Jones D S, McGovern J G, Woolfson A D, Gorman S P
Pharmaceutical Devices Research Group, School of Pharmacy, Queen's University of Belfast, Northern Ireland, UK.
Biomaterials. 1997 Mar;18(6):503-10. doi: 10.1016/s0142-9612(96)00170-6.
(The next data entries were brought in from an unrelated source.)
succinoglycan biosynthesis
- UDP-galactose + Undecaprenylphosphate <-> UMP + alpha-D-Galactosyl-diphosphoundecaprenol in the cytosol. UDP galactose:undecaprenyl-phosphate galactose phosphotransferase (EC 2.7.8.6), encoded by 1221538_._3_._peg_._89.

Polycyclic aromatic hydrocarbon degradation
- H2O + NAD + 1-Hydroxy-2-naphthaldehyde <-> NADH + 2 H+ + 1-Hydroxy-2-naphthoate in the cytosol. rxn03921 (EC 1.2.1.-), encoded by 1221538_._3_._peg_._31.
- H2O + NAD + o-Formylbenzoic acid <-> NADH + 2 H+ + Phthalate in the cytosol. 2-formylbenzoate:NAD+ oxidoreductase (EC 1.2.1.78), encoded by 1221538_._3_._peg_._31.

Lysine degradation
- 2-Oxo-6-aminocaproate -> H2O + H+ + delta1-Piperideine-2-carboxylate in the cytosol. 6-Amino-2-oxohexanoate cyclation, no gene assigned.
- H2O + NADP + Lysopine <-> NADPH + Pyruvate + L-Lysine + H+ in the cytosol. N2-(D-1-carboxylethyl)-L-lysine:NADP+ oxidoreductase (L-lysine-forming) (EC 1.5.1.16), encoded by 1221538_._3_._peg_._409.

Chloroalkane and chloroalkene degradation
- NAD + trans-3-Chloro-2-propene-1-ol <-> NADH + H+ + 3-Chloroallyl aldehyde in the cytosol. trans-3-Chloro-2-propene-1-ol:NAD+ oxidoreductase (EC 1.1.1.1), encoded by 1221538_._3_._peg_._274 or 1221538_._3_._peg_._275 or 1221538_._3_._peg_._483.
- NAD + cis-3-Chloro-2-propene-1-ol <-> NADH + H+ + cis-3-Chloroallyl aldehyde in the cytosol. cis-3-Chloro-2-propene-1-ol:NAD+ oxidoreductase (EC 1.1.1.1), encoded by 1221538_._3_._peg_._274 or 1221538_._3_._peg_._275 or 1221538_._3_._peg_._483.

Flavone and flavonol biosynthesis
- S-Adenosyl-L-methionine + Apigenin <-> S-Adenosyl-homocysteine + H+ + Acacetin in the cytosol. S-Adenosyl-L-methionine:5,7,4'-trihydroxyflavone 4'-O-methyltransferase (EC 2.1.1.75), encoded by 1221538_._3_._peg_._347.

Histidine metabolism
- H2O + N-Formyl-L-aspartate <-> L-Aspartate + Formate in the cytosol. N-Formyl-L-aspartate amidohydrolase (EC 3.5.1.15, 3.5.1.8), encoded by 1221538_._3_._peg_._305.
- L-Glutamate + 5-Formiminotetrahydrofolate <-> Tetrahydrofolate + N-Formimino-L-glutamate in the cytosol. 5-Formiminotetrahydrofolate:L-glutamate N-formiminotransferase (EC 2.1.2.5), encoded by 1221538_._3_._peg_._970.

Streptomycin biosynthesis
- ATP + Streptomycin <-> ADP + Streptomycin 6-phosphate in the cytosol. ATP:streptomycin 6-phosphotransferase (EC 2.7.1.72), encoded by 1221538_._3_._peg_._211 or 1221538_._3_._peg_._307.
- ATP + D-Glucose <-> ADP + H+ + D-glucose-6-phosphate in the cytosol. ATP:D-glucose 6-phosphotransferase (EC 2.7.1.1, 2.7.1.2), encoded by 1221538_._3_._peg_._949.

rubber biosynthesis
- Isopentenyldiphosphate + Farnesyldiphosphate -> PPi + H+ + trans,trans,cis-Geranylgeranyl diphosphate in the cytosol. Farnesyl diphosphate:Isopentenyl diphosphate farnesyl cistransferase (EC 2.5.1.-), encoded by 1221538_._3_._peg_._195.

beta-Alanine metabolism
- beta-Alanyl-CoA <-> NH3 + Acrylyl-CoA in the cytosol. beta-alanyl-CoA ammonia-lyase (acryloyl-CoA-forming) (EC 4.3.1.6), encoded by 1221538_._3_._peg_._8.

Nitrogen metabolism
- 2 H2O + NH3 + 6 Cytochrome c3+ -> 8 H+ + Nitrite + 6 Cytochrome c2+ in the cytosol. ammonia:ferricytochrome-c oxidoreductase (EC 1.7.2.2), no gene assigned.
- H2O + NADP + Nitrite <-> NADPH + H+ + Nitrate in the cytosol. nitrite:NADP+ oxidoreductase (EC 1.7.1.2, 1.7.1.3), encoded by 1221538_._3_._peg_._607.

sophoraflavanone G biosynthesis
- DMAPP + Leachianone G <-> PPi + H+ + Sophoraflavanone G in the cytosol. dimethylallyl-diphosphate:leachianone-G 2''-dimethylallyltransferase (EC 2.5.1.71), encoded by 1221538_._3_._peg_._952.

heterolactic fermentation
- NAD + 6-Phospho-D-gluconate <-> NADH + CO2 + D-Ribulose5-phosphate in the cytosol. rxn11040 (EC 1.1.1.343, 1.1.1.44), encoded by 1221538_._3_._peg_._53.

Tryptophan metabolism
- H2O + NADP + 5-(2'-Formylethyl)-4,6-dihydroxypicolinate <-> NADPH + 2 H+ + 5-(2'-Carboxyethyl)-4,6-dihydroxypicolinate in the cytosol. rxn03366 (EC 1.2.1.-), encoded by 1221538_._3_._peg_._31.
- H2O + NAD + 5-(2'-Formylethyl)-4,6-dihydroxypicolinate <-> NADH + 2 H+ + 5-(2'-Carboxyethyl)-4,6-dihydroxypicolinate in the cytosol. rxn03365 (EC 1.2.1.-), encoded by 1221538_._3_._peg_._31.

ATP biosynthesis
- ADP [cytosol] + Phosphate [cytosol] + 4 H+ [extracellular] <-> H2O [cytosol] + ATP [cytosol] + 3 H+ [cytosol]. F(1)-ATPase (EC 3.6.3.14, 7.1.2.2), encoded by 1221538_._3_._peg_._1193 and 1221538_._3_._peg_._1194 and 1221538_._3_._peg_._1195 and 1221538_._3_._peg_._1196.

D-Alanine metabolism
- L-Alanine <-> D-Alanine in the cytosol. alanine racemase (EC 5.1.1.1), encoded by 1221538_._3_._peg_._677 or 1221538_._3_._peg_._895.
- ATP + 2 D-Alanine -> ADP + Phosphate + H+ + Ala-Ala in the cytosol. D-AlanineD-Alanine ligase (ADP-forming) (EC 6.3.2.4), no gene assigned.

Citrate cycle (TCA cycle)
- L-Malate <-> H2O + Fumarate in the cytosol. (S)-malate hydro-lyase (fumarate-forming) (EC 4.2.1.2), encoded by 1221538_._3_._peg_._716.

Lipopolysaccharide biosynthesis
- CTP + KDO -> PPi + H+ + CMP-KDO in the cytosol. CTP:3-deoxy-D-manno-octulosonate cytidylyltransferase (EC 2.7.7.38), encoded by 1221538_._3_._peg_._194.

superpathway of methylglyoxal degradation
- D-Lactate + Ubiquinone-8 -> Pyruvate + Ubiquinol-8 in the cytosol. D-lactate dehydrogenase (EC 1.1.-.-, 1.1.2.4, 1.1.5.-), encoded by 1221538_._3_._peg_._268 or 1221538_._3_._peg_._92.

Toluene degradation
- NAD + (Hydroxymethylphenyl)succinyl-CoA <-> NADH + H+ + Benzoylsuccinyl-CoA in the cytosol. (3S)-3-Hydroxyacyl-CoA:NAD+ oxidoreductase (EC 1.1.1.35), encoded by 1221538_._3_._peg_._852.

Cyanoamino acid metabolism
- (Z)-Phenylacetaldehyde oxime <-> H2O + Benzyl cyanide in the cytosol. (Z)-phenylacetaldehyde-oxime hydro-lyase (EC 4.99.1.7), encoded by 1221538_._3_._peg_._677.

Metabolism of xenobiotics by cytochrome P450
- NADH + H+ + Chloral hydrate <-> H2O + NAD + Trichloroethanol in the cytosol. Trichloroethanol:NAD+ oxidoreductase (EC 1.1.1.1), encoded by 1221538_._3_._peg_._274 or 1221538_._3_._peg_._275 or 1221538_._3_._peg_._483.

Glycerolipid metabolism
- ATP + Glycerol <-> ADP + H+ + Glycerol-3-phosphate in the cytosol. ATP:glycerol 3-phosphotransferase (EC 2.7.1.30), encoded by 1221538_._3_._peg_._438 or 1221538_._3_._peg_._849.
- NAD + Glycerol <-> NADH + H+ + D-Glyceraldehyde in the cytosol. Glycerol:NAD+ oxidoreductase (EC 1.1.1.-, 1.1.1.1, 1.1.1.21), encoded by 1221538_._3_._peg_._274 or 1221538_._3_._peg_._275 or 1221538_._3_._peg_._483.

Ascorbate and aldarate metabolism
- Phosphate + H+ + GDP-L-galactose <-> GDP + L-Galactose 1-phosphate in the cytosol. rxn07493 (EC 2.7.7.-, 2.7.7.69), encoded by 1221538_._3_._peg_._507.

Glycosphingolipid biosynthesis - ganglio series
- CMP-N-acetylneuraminate + GM3 <-> CMP + H+ + GD3 in the cytosol. CMP-N-acetylneuraminate:alpha-N-acetylneuraminyl-2,3-beta-D-galactoside alpha-2,8-N-acetylneuraminyltransferase (EC 2.4.99.8), encoded by 1221538_._3_._peg_._963.

L-methionine salvage from L-homocysteine
- Homocysteine + S-Methyl-L-methionine <-> 2 L-Methionine + H+ in the cytosol. S-methylmethionine homocysteine transmethylase (EC 2.1.1.10), encoded by 1221538_._3_._peg_._101.

L-lysine biosynthesis V
- NADPH + H+ + N2-Acetyl-L-aminoadipyl-delta-phosphate -> NADP + Phosphate + N2-Acetyl-L-aminoadipate semialdehyde in the cytosol. rxn04658 (EC 1.2.1.-), encoded by 1221538_._3_._peg_._31.

Drug metabolism - other enzymes
- H2O + H+ + 5'-Deoxy-5-fluorocytidine <-> NH3 + Doxifluridine in the cytosol. 5'-deoxy-5-fluorocytidine aminohydrolase (EC 3.5.4.5), encoded by 1221538_._3_._peg_._960.

C5-Branched dibasic acid metabolism
- CO2 + 2-Oxobutyrate <-> H+ + Methyloxaloacetate in the cytosol. methyloxaloacetate carboxy-lyase (2-oxobutanoate-forming) (EC 4.1.1.3), encoded by 1221538_._3_._peg_._442.

Tyrosine metabolism
- O2 + 2 p-hydroxyphenylpyruvate <-> 2 CO2 + 2 4-Hydroxyphenylacetate in the cytosol. 4-Hydroxyphenylpyruvate:oxygen oxidoreductase (decarboxylating) (EC 1.2.3.13), encoded by 1221538_._3_._peg_._15.
- NAD + 3,4-Dihydroxyphenylethyleneglycol <-> NADH + H+ + 3,4-Dihydroxymandelaldehyde in the cytosol. 3,4-Dihydroxyphenylethyleneglycol:NAD+ oxidoreductase (EC 1.1.1.1), encoded by 1221538_._3_._peg_._274 or 1221538_._3_._peg_._275 or 1221538_._3_._peg_._483.

sedoheptulose bisphosphate bypass
- ATP + Sedoheptulose7-phosphate <-> ADP + H+ + Sedoheptulose 1,7-bisphosphate in the cytosol. ATP:Sedoheptulose 7-phosphate 1-phosphotransferase (EC 2.7.1.11), encoded by 1221538_._3_._peg_._211 or 1221538_._3_._peg_._307.

pyruvate fermentation to ethanol II
- Pyruvate + H+ <-> CO2 + Acetaldehyde in the cytosol. pyruvate carboxy-lyase (acetaldehyde-forming) (EC 4.1.1.1), encoded by 1221538_._3_._peg_._570 or 1221538_._3_._peg_._570.

pentose phosphate pathway (oxidative branch) I
- NADP + D-glucose-6-phosphate <-> NADPH + H+ + 6-phospho-D-glucono-1-5-lactone in the cytosol. D-glucose-6-phosphate:NADP+ 1-oxidoreductase (EC 1.1.1.363, 1.1.1.49), encoded by 1221538_._3_._peg_._54.

Folate biosynthesis
- ATP + L-Glutamate + Dihydropteroate -> ADP + Phosphate + H+ + Dihydrofolate in the cytosol. 7,8-dihydropteroate:L-glutamate ligase (ADP-forming) (EC 6.3.2.12, 6.3.2.17), encoded by 1221538_._3_._peg_._1215 and 1221538_._3_._peg_._1215.
- ATP + L-Glutamate + Tetrahydrofolate -> ADP + Phosphate + H+ + THF-L-glutamate in the cytosol. Tetrahydrofolate:L-glutamate gamma-ligase (ADP-forming) (EC 6.3.2.17), encoded by 1221538_._3_._peg_._1215 and 1221538_._3_._peg_._1215.

L-isoleucine degradation I
- NAD + CoA + 3MOP -> NADH + CO2 + 2-Methylbutyryl-CoA in the cytosol. (S)-3-methyl-2-oxopentanoate:NAD+ 2-oxidoreductase (CoA-methylbutanoylating) (EC 1.2.1.-, 1.2.1.25), no gene assigned.

superpathway of chorismate metabolism
- 1-4-Dihydroxy-2-naphthoate + Farnesylfarnesylgeraniol -> CO2 + PPi + 2-Demethylmenaquinol 8 in the cytosol. 1,4-dihydroxy-2-naphthoate octaprenyltransferase (EC 2.5.1.74), no gene assigned.
- S-Adenosyl-L-methionine + 2-Demethylmenaquinol 8 -> S-Adenosyl-homocysteine + H+ + Menaquinol 8 in the cytosol. S-adenosylmethione:2-demthylmenaquinole methyltransferase (menaquinone 8) (EC 2.1.1.163), no gene assigned.

enterobacterial common antigen biosynthesis
- UDP-N-acetylglucosamine + Undecaprenylphosphate -> UMP + Undecaprenyl diphospho N-acetyl-glucosamine in the cytosol. UDP-N-acetyl-D-glucosamine:undecaprenyl-phosphate N-acetyl-D-glucosamine phosphotransferase (EC 2.7.8.33), no gene assigned.

Glyoxylate and dicarboxylate metabolism
- NAD + Formate -> NADH + CO2 in the cytosol. Formate:NAD+ oxidoreductase (EC 1.17.1.9, 1.2.1.2), no gene assigned.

Pneumonia is a major problem in intensive care patients and can be induced by pathogenic bacteria adhering to poly(vinyl chloride) (PVC) endotracheal (ET) tubes. This study examines the influence of surface properties on the adherence of the respiratory isolates Staphylococcus aureus and Pseudomonas aeruginosa to PVC. In particular, the influence of respiratory tract physiological conditions, 5% CO2 and saliva, on adherence was investigated. In general, decreased adherence to PVC was observed when bacteria were grown in CO2. When these CO2-grown bacteria were treated with saliva their adherence to PVC significantly increased; however, their adherence was significantly reduced to saliva-treated PVC. Treatment of both bacterial isolates with saliva decreased their negative zeta potential, a factor which may directly contribute to the observed increased microbial (saliva pretreated) adherence to PVC. Cell surface hydrophobicity (CSH) was evaluated by measuring the initial rates of microbial removal from a buffered aqueous phase, to ensure the absence of electrostatic interactions, to an organic phase (xylene). Under physiological conditions, CSH did not appear to be a dominant factor in biomaterial adherence as the CSH of S. aureus was decreased by saliva treatment but was unchanged for Ps. aeruginosa. Additionally, CSH also differed for the two isolates when grown in CO2, significantly decreasing with S. aureus but remaining unaltered with Ps. aeruginosa. Saliva treatment of PVC also decreased the advancing and receding contact angles of the biomaterial and its surface roughness, which may be a factor in the decreased adherence of saliva-treated bacteria to this surface. Alternative biomaterials or surface modifications appear necessary for the desired improvements in ET tube effectiveness. This study highlights the influence of physiological conditions on biomaterial and bacterial surface characteristics and subsequent interactions. It is imperative that the physiological conditions predominating in the clinical area of biomaterial use be considered when investigating device biocompatibility.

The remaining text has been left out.